Wird auf dieser grundlegenden Ebene an die Angst herangegangen, kann diese in vielen Fällen deutlich gelindert werden. Du kannst durch die neue Erfahrung an dir selbst erlernen, deine tief verankerten Urteile zu ändern und zu hinterfragen.

Äußert praktisch in der Anwendung, sowohl gegen Ängste als auch Phobien, ist der Einsatz einer Hypnose in Form einer ultimativen Audiotherapie (MP3 Sofortdownload) die du sofort und ganz allein zu Hause einsetzen kannst. 

Angst bekämpfen mit dem richtigen Denkmuster

Wenn du vorerst keine Therapieform in Anspruch nehmen willst, hilft dir vielleicht eine Strategie "für zuhause". Angst ist ja vor allem ein kognitiver Prozess. Sie geht aus der Bewertung der Umstände hervor. Wenn du dir dessen bewusst bist, ist bereits ein großer Schritt getan.

Da die Angst jetzt in den Grundzügen verstanden ist, kannst du beim nächsten Mal, wenn sie dich überkommt, einmal genau auf dich achten: Was passiert in deinem Kopf, was passiert in deinem Körper? Lerne, die Angst als Gefühl zu akzeptieren und die Wirkung auf dich genau zu kennen.

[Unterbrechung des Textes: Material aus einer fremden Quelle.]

Pathway: Ribosome - Alkalicoccobacillus gibsonii
KEGG pathway bgi03010
Organism: Alkalicoccobacillus gibsonii (Prokaryotes > Bacteria > Bacilli > Alkalicoccobacillus)
Class: Genetic Information Processing > Translation

[Genes]
  BGM20_05170: 30S ribosomal protein S1 [K02945]
  BGM20_02640: 30S ribosomal protein S2 [K02967]
  BGM20_15560: 30S ribosomal protein S3 [K02982]
  BGM20_08790: 30S ribosomal protein S4 [K02986]
  BGM20_15615: 30S ribosomal protein S5 [K02988]
  BGM20_14710: 30S ribosomal protein S6 [K02990]
  BGM20_15505: 30S ribosomal protein S7 [K02992]
  BGM20_15600: 30S ribosomal protein S8 [K02994]
  BGM20_15705: 30S ribosomal protein S9 [K02996]
  BGM20_15525: 30S ribosomal protein S10 [K02946]
  BGM20_15665: 30S ribosomal protein S11 [K02948]
  BGM20_15500: 30S ribosomal protein S12 [K02950]
  BGM20_15660: 30S ribosomal protein S13 [K02952]
  rpsN (BGM20_15595): 30S ribosomal protein S14 [K02954]
  BGM20_19715: 30S ribosomal protein S14 [K02954]
  BGM20_02735: 30S ribosomal protein S15 [K02956]
  BGM20_02385: 30S ribosomal protein S16 [K02959]
  BGM20_15575: 30S ribosomal protein S17 [K02961]
  BGM20_14700: 30S ribosomal protein S18 [K02963]
  BGM20_15550: 30S ribosomal protein S19 [K02965]
  BGM20_06550: 30S ribosomal protein S20 [K02968]
  BGM20_06480: 30S ribosomal protein S21 [K02970]
  BGM20_15465: 50S ribosomal protein L1 [K02863]
  BGM20_15545: 50S ribosomal protein L2 [K02886]
  BGM20_15530: 50S ribosomal protein L3 [K02906]
  BGM20_15535: 50S ribosomal protein L4 [K02926]
  BGM20_15590: 50S ribosomal protein L5 [K02931]
  BGM20_15605: 50S ribosomal protein L6 [K02933]
  BGM20_15475: 50S ribosomal protein L7/L12 [K02935]
  BGM20_14535: 50S ribosomal protein L9 [K02939]
  BGM20_15470: 50S ribosomal protein L10 [K02864]
  BGM20_15460: 50S ribosomal protein L11 [K02867]
  BGM20_15700: 50S ribosomal protein L13 [K02871]
  BGM20_15580: 50S ribosomal protein L14 [K02874]
  BGM20_15565: 50S ribosomal protein L16 [K02878]
  BGM20_15675: 50S ribosomal protein L17 [K02879]
  BGM20_15610: 50S ribosomal protein L18 [K02881]
  BGM20_02410: 50S ribosomal protein L19 [K02884]
  BGM20_08370: 50S ribosomal protein L20 [K02887]
  BGM20_07905: 50S ribosomal protein L21 [K02888]
  BGM20_15555: 50S ribosomal protein L22 [K02890]
  BGM20_15540: 50S ribosomal protein L23 [K02892]
  BGM20_15585: 50S ribosomal protein L24 [K02895]
  BGM20_15115: 50S ribosomal protein L25/general stress protein Ctc [K02897]
  BGM20_07895: 50S ribosomal protein L27 [K02899]
  BGM20_02300: 50S ribosomal protein L28 [K02902]
  BGM20_15570: 50S ribosomal protein L29 [K02904]
  BGM20_15620: 50S ribosomal protein L30 [K02907]
  BGM20_12755: 50S ribosomal protein L31 [K02909]
  BGM20_09305: 50S ribosomal protein L31 [K02909]
  BGM20_01915: 50S ribosomal protein L32 [K02911]
  BGM20_15445: 50S ribosomal protein L33 [K02913]
  BGM20_05655: 50S ribosomal protein L33 [K02913]
  BGM20_06225: 50S ribosomal protein L33 [K02913]
  BGM20_14790: 50S ribosomal protein L34 [K02914]
  BGM20_08375: 50S ribosomal protein L35 [K02916]
  BGM20_15655: 50S ribosomal protein L36 [K02919]
  BGM20_15495: 50S ribosomal protein L7 [K07590]
  BGM20_15790: 16S ribosomal RNA [K01977]
  BGM20_18050: 16S ribosomal RNA [K01977]
  BGM20_14830: 16S ribosomal RNA [K01977]
  BGM20_15745: 16S ribosomal RNA [K01977]
  BGM20_15280: 16S ribosomal RNA [K01977]
  BGM20_09565: 16S ribosomal RNA [K01977]
  BGM20_14945: 16S ribosomal RNA [K01977]
  BGM20_15340: 16S ribosomal RNA [K01977]
  BGM20_15805: 16S ribosomal RNA [K01977]
  BGM20_19555: 16S ribosomal RNA [K01977]
  BGM20_09560: 23S ribosomal RNA [K01980]
  BGM20_15345: 23S ribosomal RNA [K01980]
  BGM20_15795: 23S ribosomal RNA [K01980]
  BGM20_14960: 23S ribosomal RNA [K01980]
  BGM20_14845: 23S ribosomal RNA [K01980]
  BGM20_18055: 23S ribosomal RNA [K01980]
  BGM20_15810: 23S ribosomal RNA [K01980]
  BGM20_15285: 23S ribosomal RNA [K01980]
  BGM20_15750: 23S ribosomal RNA [K01980]
  BGM20_19560: 23S ribosomal RNA [K01980]
  rrf (BGM20_15290): 5S ribosomal RNA [K01985]
  rrf (BGM20_14850): 5S ribosomal RNA [K01985]
  rrf (BGM20_15800): 5S ribosomal RNA [K01985]
  rrf (BGM20_09555): 5S ribosomal RNA [K01985]
  rrf (BGM20_19565): 5S ribosomal RNA [K01985]
  rrf (BGM20_14965): 5S ribosomal RNA [K01985]
  rrf (BGM20_15350): 5S ribosomal RNA [K01985]
  rrf (BGM20_15755): 5S ribosomal RNA [K01985]
  rrf (BGM20_15815): 5S ribosomal RNA [K01985]
  rrf (BGM20_18060): 5S ribosomal RNA [K01985]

Desto mehr du genau entscheiden kannst, was durch Angst entsteht und was nicht, desto besser kannst du deine Reaktion kontrollieren. Wenn du merkst, dass du flach atmest, dann atme tief ein. Falls dein Herz rast, dann setze dich hin. Wenn du ein flaues Gefühl im Magen bekommst, so versuche, dich zu entspannen. Es gibt viele Möglichkeiten, den Symptomen der Angst entgegen zu treten.

Du selbst kannst die Angst bekämpfen, wenn du dich auf sie einlässt. Nicht immer muss jemand anderes dir dabei helfen. Aber wichtig ist auch hier, dass du das Vermeidungsverhalten aufgibst.

Wenn dir etwas Angst macht, was sowieso kommen muss, dann akzeptiere das. Es ist besser, deine Angst zu erleben und kontrollieren zu lernen, als dich im Leben von ihr behindern zu lassen.

Außerdem wirken diese entspannenden und Aufmerksamkeit fördernden Übungen fast bei allen Ängsten. Wann immer du Angst spürst, denke daran, dass Angst vor allem von dir ausgeht. Das heißt, dass du es oftmals kontrollieren kannst.

Angst ist größtenteils ein körperlicher und damit auch ein biochemischer Prozess. Ängste können dich in vielen Lebensbereichen blockieren. Es gibt Angstzustände, die sich nur durch ausgebildete Fachkräfte angehen lassen. Wenn deine Angststörung so gravierend ist, dass eine eigene Arbeit daran nicht wirklich möglich ist, solltest du unbedingt einen Arzt aufsuchen.